Exercise >> Once the line containing "Source: UniProt-GOA" has been printed, stop; print every line before it exactly, starting at the top of the material below.

Records supplied >>

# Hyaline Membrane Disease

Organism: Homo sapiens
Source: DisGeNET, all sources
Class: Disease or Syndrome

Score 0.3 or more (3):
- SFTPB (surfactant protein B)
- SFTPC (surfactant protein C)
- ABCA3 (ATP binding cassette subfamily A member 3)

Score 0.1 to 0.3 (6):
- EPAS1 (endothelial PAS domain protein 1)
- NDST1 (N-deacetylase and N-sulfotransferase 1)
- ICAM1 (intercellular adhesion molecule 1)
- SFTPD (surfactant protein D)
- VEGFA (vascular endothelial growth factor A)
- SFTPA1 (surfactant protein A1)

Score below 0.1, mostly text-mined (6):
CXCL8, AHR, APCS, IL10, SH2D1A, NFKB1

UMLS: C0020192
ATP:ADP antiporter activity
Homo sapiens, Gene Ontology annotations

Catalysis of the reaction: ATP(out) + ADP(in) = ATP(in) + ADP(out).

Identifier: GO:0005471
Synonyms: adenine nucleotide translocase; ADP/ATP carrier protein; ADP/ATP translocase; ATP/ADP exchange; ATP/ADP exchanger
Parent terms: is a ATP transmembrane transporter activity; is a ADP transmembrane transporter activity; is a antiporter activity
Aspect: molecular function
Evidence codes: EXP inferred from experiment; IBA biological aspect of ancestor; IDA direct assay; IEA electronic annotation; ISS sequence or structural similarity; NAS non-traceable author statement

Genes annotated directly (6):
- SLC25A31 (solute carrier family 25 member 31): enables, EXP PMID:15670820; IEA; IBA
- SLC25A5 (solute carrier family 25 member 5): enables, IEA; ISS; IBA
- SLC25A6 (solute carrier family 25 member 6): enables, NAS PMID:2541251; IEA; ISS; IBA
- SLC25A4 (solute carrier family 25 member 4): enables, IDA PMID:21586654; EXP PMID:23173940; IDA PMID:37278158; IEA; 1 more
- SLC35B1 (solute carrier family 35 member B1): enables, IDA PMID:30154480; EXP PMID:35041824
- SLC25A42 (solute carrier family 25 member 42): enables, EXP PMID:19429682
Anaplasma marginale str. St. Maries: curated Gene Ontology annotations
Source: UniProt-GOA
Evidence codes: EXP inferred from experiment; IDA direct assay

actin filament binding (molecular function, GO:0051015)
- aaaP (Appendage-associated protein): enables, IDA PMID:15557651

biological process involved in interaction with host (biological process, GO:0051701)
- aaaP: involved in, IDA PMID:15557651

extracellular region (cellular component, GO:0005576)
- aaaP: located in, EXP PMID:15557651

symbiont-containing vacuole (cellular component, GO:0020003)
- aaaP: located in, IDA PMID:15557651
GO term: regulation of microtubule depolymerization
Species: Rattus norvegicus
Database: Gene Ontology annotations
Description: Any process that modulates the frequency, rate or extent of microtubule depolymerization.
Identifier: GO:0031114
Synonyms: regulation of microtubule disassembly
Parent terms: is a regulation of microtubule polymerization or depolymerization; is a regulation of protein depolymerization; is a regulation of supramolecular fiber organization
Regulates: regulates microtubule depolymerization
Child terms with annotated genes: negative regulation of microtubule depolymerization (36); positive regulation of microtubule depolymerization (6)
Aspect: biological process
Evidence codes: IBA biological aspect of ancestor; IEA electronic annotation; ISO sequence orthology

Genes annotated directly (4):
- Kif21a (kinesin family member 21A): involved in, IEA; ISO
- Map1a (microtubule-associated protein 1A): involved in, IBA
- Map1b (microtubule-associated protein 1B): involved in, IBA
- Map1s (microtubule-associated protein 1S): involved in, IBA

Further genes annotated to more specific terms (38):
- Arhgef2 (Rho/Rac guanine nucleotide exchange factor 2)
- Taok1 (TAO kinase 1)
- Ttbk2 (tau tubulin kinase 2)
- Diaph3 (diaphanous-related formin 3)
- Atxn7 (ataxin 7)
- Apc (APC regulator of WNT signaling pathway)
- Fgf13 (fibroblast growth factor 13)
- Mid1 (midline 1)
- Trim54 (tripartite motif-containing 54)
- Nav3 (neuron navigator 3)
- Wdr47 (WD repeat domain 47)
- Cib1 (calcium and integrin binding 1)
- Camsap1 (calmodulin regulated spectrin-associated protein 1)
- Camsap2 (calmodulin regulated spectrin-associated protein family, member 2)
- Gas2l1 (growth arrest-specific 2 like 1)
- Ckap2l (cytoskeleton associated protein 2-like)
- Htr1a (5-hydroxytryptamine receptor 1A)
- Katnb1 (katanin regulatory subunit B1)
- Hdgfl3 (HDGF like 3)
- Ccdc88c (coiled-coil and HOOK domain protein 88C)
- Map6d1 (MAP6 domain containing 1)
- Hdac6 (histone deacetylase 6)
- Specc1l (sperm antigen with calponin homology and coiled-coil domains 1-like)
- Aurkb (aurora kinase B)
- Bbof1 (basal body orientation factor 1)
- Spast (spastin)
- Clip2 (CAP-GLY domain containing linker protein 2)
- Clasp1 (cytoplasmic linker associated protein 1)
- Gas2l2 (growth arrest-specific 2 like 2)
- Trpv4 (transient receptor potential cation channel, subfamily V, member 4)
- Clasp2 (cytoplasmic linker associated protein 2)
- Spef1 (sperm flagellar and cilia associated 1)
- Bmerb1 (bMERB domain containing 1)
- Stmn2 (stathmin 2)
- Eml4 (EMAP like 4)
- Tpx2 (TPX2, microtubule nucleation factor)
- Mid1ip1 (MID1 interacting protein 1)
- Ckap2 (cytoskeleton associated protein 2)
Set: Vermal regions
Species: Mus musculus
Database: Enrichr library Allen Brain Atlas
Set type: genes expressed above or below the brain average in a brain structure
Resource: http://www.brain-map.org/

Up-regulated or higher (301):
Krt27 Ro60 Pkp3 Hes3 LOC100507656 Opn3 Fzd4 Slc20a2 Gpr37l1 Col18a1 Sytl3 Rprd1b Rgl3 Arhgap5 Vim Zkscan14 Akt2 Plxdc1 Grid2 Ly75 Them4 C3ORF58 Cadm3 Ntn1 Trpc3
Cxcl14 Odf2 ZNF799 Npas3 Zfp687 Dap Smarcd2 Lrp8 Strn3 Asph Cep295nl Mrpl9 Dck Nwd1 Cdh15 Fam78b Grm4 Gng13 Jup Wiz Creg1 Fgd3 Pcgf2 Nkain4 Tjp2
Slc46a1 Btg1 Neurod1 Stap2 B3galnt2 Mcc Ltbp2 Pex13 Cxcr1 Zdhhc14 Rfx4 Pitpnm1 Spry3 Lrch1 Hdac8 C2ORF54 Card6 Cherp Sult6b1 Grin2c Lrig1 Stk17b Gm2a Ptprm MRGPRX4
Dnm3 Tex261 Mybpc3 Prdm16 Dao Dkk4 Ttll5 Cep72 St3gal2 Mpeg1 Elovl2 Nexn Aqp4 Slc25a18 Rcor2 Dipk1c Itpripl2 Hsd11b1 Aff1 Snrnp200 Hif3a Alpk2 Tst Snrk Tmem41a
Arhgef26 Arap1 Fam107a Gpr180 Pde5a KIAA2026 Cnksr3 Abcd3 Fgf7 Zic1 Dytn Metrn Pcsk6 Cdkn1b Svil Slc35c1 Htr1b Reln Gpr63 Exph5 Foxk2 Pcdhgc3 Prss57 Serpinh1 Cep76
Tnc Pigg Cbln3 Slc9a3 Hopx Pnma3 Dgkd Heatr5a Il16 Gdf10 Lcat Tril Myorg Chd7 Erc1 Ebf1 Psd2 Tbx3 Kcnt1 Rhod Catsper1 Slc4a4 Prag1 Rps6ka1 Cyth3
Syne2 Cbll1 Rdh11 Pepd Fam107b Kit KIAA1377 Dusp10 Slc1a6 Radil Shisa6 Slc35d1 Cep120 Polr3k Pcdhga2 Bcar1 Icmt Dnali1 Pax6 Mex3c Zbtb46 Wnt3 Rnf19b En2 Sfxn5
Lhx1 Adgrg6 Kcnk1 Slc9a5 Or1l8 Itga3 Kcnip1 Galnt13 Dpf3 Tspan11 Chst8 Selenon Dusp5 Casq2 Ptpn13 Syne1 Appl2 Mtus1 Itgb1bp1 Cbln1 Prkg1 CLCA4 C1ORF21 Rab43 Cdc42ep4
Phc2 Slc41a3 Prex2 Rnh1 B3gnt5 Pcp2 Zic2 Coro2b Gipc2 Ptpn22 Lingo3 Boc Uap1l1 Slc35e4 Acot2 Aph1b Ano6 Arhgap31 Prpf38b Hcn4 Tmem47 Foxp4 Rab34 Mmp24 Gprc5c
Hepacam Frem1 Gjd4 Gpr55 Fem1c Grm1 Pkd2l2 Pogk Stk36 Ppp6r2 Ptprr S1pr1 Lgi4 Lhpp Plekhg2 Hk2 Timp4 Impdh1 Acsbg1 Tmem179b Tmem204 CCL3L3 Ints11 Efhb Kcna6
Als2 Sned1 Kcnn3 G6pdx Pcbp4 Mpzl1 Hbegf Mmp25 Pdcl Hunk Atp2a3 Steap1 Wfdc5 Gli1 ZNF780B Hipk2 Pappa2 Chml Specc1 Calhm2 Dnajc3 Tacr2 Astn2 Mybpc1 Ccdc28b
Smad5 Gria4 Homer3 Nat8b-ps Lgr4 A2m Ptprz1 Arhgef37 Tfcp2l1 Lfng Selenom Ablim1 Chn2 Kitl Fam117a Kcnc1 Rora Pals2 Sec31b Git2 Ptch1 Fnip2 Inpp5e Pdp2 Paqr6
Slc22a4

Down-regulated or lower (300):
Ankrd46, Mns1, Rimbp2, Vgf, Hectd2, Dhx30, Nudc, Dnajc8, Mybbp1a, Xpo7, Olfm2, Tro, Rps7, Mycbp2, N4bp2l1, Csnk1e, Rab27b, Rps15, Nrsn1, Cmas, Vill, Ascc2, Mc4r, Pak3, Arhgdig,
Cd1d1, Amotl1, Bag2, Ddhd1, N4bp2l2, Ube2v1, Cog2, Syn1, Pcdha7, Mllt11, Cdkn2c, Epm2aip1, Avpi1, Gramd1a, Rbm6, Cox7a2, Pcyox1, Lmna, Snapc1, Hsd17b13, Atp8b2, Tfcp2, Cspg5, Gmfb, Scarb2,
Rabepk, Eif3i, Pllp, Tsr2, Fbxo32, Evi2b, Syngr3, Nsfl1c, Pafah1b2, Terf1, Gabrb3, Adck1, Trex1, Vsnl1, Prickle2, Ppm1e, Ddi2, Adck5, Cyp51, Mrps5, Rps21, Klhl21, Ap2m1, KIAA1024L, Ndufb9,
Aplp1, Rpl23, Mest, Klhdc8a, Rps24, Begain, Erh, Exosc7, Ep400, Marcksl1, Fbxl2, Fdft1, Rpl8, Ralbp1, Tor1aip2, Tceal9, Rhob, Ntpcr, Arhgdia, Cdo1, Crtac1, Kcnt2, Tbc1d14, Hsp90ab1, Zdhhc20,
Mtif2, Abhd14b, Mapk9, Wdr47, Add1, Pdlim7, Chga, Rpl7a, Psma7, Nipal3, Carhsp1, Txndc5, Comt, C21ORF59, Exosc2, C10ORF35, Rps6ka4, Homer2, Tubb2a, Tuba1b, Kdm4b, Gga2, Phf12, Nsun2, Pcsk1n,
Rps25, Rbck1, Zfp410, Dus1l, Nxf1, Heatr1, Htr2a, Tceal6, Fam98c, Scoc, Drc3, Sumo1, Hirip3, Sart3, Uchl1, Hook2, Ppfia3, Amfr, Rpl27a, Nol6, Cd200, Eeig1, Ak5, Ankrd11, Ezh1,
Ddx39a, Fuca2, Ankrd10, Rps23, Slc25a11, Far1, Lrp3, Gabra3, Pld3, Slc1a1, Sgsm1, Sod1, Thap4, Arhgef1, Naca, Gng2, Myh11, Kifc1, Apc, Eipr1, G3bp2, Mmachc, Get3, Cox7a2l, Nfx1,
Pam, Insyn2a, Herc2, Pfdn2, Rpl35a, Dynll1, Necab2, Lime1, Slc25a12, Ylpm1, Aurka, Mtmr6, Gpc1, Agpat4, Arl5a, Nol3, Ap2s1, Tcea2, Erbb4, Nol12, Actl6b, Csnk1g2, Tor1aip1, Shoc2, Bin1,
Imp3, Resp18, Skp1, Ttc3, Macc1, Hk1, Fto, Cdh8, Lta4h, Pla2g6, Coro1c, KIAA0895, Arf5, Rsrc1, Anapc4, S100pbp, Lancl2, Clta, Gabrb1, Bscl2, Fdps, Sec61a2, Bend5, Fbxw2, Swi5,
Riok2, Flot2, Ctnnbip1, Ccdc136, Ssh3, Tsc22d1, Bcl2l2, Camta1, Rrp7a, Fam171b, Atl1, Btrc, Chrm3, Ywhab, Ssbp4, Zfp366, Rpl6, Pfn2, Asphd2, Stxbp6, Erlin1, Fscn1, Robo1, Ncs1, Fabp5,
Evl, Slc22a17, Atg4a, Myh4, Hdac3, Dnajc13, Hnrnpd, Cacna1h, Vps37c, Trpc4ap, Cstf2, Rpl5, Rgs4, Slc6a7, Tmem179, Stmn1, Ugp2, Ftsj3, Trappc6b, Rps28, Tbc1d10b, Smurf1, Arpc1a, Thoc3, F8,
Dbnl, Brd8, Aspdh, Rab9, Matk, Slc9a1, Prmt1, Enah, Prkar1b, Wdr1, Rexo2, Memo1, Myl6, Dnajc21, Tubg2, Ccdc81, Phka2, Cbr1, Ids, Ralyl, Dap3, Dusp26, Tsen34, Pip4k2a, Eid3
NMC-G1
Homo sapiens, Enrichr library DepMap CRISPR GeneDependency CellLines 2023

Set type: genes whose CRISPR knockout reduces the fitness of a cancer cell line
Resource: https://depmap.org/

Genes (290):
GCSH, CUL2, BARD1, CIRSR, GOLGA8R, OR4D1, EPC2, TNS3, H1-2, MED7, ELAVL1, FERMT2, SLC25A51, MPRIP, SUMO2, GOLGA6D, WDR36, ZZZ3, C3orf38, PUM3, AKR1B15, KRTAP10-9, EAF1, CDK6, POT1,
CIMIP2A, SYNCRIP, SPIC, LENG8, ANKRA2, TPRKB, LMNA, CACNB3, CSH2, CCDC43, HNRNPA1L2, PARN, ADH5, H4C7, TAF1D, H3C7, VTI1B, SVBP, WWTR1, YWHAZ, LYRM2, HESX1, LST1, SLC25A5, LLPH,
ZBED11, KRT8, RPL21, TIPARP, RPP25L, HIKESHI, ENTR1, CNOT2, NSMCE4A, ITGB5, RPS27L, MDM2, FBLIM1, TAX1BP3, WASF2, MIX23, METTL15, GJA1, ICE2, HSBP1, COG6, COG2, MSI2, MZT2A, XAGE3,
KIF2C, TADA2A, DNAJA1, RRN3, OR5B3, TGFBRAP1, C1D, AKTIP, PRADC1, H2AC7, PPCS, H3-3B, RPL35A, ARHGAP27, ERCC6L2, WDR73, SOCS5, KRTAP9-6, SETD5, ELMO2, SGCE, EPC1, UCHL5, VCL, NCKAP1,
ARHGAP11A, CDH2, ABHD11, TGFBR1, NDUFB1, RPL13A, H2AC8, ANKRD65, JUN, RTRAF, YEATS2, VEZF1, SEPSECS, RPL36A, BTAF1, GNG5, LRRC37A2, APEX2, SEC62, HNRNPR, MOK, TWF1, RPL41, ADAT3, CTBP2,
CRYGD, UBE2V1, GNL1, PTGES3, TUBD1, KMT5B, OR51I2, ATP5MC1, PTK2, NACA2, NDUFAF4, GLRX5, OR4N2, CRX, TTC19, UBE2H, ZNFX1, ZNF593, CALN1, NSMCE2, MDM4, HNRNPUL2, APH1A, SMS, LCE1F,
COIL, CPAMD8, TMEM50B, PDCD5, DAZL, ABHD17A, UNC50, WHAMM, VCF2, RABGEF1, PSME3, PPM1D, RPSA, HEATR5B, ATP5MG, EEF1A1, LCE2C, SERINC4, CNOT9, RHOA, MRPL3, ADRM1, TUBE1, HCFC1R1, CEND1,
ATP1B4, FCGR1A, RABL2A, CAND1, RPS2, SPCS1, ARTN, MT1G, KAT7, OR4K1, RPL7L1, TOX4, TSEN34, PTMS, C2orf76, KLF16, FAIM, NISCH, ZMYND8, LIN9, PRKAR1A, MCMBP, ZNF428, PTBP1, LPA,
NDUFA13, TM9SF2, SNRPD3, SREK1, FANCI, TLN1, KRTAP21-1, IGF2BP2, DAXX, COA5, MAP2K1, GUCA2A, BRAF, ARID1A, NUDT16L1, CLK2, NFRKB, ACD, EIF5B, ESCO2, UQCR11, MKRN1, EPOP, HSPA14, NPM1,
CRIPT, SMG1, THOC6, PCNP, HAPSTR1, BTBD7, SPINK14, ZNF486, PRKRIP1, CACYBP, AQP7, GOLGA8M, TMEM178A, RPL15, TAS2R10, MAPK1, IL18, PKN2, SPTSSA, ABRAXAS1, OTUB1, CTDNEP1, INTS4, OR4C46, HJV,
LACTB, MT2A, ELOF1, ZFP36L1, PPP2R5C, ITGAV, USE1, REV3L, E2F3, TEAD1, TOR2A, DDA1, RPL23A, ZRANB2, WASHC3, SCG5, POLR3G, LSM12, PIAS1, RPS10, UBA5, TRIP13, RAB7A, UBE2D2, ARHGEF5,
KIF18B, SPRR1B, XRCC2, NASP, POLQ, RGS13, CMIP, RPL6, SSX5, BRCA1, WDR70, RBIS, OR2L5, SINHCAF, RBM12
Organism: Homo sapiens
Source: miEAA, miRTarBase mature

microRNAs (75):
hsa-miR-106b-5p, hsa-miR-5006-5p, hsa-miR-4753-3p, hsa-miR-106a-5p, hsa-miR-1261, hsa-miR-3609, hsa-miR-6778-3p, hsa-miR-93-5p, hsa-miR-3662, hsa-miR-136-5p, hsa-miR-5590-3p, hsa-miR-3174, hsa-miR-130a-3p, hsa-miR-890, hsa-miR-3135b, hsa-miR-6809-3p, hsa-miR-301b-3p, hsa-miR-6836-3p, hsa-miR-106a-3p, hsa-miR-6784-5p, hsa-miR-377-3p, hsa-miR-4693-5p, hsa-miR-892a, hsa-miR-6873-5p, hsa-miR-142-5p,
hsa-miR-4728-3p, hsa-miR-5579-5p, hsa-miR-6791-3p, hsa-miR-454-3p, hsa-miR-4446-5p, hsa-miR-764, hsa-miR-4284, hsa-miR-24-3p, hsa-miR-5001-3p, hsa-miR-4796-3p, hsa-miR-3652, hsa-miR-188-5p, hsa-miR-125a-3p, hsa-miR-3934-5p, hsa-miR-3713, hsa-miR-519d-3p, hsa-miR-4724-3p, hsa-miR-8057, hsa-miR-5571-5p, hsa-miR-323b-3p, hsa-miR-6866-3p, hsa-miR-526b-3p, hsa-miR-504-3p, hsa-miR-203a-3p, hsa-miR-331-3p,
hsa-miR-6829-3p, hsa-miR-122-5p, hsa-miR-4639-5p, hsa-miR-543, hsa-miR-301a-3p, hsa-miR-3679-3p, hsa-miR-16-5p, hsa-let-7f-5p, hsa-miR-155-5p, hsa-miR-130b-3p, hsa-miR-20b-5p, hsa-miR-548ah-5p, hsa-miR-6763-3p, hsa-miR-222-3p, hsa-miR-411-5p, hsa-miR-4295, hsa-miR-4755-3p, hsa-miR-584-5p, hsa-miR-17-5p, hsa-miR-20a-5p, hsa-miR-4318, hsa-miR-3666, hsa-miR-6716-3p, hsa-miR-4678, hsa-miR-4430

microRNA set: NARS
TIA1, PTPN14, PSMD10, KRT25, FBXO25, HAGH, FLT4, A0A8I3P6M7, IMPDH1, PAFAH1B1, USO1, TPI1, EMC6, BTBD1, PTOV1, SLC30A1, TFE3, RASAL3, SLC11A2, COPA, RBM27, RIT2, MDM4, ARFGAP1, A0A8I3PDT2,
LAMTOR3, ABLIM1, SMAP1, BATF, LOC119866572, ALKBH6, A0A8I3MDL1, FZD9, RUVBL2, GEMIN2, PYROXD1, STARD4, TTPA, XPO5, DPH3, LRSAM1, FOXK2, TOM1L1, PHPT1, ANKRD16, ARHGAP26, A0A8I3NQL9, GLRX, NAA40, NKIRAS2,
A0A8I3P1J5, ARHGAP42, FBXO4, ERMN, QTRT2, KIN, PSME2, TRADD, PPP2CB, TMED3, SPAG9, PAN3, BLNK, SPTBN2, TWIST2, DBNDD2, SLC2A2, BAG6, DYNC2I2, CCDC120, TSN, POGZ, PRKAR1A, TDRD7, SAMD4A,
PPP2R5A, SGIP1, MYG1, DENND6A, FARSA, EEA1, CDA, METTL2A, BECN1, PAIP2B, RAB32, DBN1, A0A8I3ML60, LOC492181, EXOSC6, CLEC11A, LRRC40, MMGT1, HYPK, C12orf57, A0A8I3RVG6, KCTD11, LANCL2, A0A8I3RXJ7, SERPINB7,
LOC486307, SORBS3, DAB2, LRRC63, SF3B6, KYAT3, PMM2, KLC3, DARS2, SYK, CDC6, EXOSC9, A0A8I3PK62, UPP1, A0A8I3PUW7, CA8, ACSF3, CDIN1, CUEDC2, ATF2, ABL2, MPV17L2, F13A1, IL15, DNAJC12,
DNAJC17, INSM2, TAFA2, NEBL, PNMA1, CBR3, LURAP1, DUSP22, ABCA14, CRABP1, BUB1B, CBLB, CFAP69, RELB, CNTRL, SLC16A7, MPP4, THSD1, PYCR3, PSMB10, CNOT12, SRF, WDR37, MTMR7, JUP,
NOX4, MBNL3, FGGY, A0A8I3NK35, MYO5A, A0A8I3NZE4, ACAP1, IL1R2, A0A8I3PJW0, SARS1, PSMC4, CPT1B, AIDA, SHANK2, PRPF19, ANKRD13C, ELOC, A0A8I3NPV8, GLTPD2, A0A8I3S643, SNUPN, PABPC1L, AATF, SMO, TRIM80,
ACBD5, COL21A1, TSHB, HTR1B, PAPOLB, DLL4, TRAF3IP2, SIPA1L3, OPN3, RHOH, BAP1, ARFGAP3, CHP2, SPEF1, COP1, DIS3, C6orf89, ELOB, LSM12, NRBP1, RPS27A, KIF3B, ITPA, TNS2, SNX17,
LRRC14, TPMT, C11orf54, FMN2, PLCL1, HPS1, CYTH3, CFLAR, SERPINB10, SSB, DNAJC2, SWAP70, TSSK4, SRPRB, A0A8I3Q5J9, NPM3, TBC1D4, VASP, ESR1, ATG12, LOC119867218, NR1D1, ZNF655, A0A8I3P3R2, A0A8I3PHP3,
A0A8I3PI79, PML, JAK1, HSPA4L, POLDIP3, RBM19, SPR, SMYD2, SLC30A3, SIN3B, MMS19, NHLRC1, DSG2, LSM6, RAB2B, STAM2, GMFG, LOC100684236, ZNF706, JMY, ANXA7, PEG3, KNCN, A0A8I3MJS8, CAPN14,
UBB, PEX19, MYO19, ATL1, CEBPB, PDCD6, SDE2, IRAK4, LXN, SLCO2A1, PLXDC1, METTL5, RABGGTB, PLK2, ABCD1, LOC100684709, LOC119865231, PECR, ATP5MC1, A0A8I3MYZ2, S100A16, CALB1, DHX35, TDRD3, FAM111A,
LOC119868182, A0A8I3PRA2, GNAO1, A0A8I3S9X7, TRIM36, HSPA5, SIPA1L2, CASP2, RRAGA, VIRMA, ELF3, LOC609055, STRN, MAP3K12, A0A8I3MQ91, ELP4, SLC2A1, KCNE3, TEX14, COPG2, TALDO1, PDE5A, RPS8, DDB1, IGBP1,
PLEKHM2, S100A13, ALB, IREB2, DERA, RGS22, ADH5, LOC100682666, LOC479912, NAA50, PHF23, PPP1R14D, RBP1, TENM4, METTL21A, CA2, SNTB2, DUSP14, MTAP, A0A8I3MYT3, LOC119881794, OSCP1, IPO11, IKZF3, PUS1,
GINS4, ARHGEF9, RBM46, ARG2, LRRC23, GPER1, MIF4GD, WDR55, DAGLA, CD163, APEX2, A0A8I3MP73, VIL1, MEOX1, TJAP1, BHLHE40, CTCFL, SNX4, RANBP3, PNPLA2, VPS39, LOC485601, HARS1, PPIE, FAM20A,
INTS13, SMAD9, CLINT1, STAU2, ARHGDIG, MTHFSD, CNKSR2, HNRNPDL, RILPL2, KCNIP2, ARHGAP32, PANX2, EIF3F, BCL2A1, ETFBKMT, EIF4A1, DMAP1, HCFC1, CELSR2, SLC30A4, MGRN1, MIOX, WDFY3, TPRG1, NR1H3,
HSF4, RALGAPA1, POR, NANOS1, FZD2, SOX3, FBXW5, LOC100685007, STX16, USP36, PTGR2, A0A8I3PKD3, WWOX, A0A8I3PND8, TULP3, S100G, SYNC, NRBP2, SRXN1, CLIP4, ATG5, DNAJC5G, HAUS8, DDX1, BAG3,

Exercise result >>
# Hyaline Membrane Disease

Organism: Homo sapiens
Source: DisGeNET, all sources
Class: Disease or Syndrome

Score 0.3 or more (3):
- SFTPB (surfactant protein B)
- SFTPC (surfactant protein C)
- ABCA3 (ATP binding cassette subfamily A member 3)

Score 0.1 to 0.3 (6):
- EPAS1 (endothelial PAS domain protein 1)
- NDST1 (N-deacetylase and N-sulfotransferase 1)
- ICAM1 (intercellular adhesion molecule 1)
- SFTPD (surfactant protein D)
- VEGFA (vascular endothelial growth factor A)
- SFTPA1 (surfactant protein A1)

Score below 0.1, mostly text-mined (6):
CXCL8, AHR, APCS, IL10, SH2D1A, NFKB1

UMLS: C0020192
ATP:ADP antiporter activity
Homo sapiens, Gene Ontology annotations

Catalysis of the reaction: ATP(out) + ADP(in) = ATP(in) + ADP(out).

Identifier: GO:0005471
Synonyms: adenine nucleotide translocase; ADP/ATP carrier protein; ADP/ATP translocase; ATP/ADP exchange; ATP/ADP exchanger
Parent terms: is a ATP transmembrane transporter activity; is a ADP transmembrane transporter activity; is a antiporter activity
Aspect: molecular function
Evidence codes: EXP inferred from experiment; IBA biological aspect of ancestor; IDA direct assay; IEA electronic annotation; ISS sequence or structural similarity; NAS non-traceable author statement

Genes annotated directly (6):
- SLC25A31 (solute carrier family 25 member 31): enables, EXP PMID:15670820; IEA; IBA
- SLC25A5 (solute carrier family 25 member 5): enables, IEA; ISS; IBA
- SLC25A6 (solute carrier family 25 member 6): enables, NAS PMID:2541251; IEA; ISS; IBA
- SLC25A4 (solute carrier family 25 member 4): enables, IDA PMID:21586654; EXP PMID:23173940; IDA PMID:37278158; IEA; 1 more
- SLC35B1 (solute carrier family 35 member B1): enables, IDA PMID:30154480; EXP PMID:35041824
- SLC25A42 (solute carrier family 25 member 42): enables, EXP PMID:19429682
Anaplasma marginale str. St. Maries: curated Gene Ontology annotations
Source: UniProt-GOA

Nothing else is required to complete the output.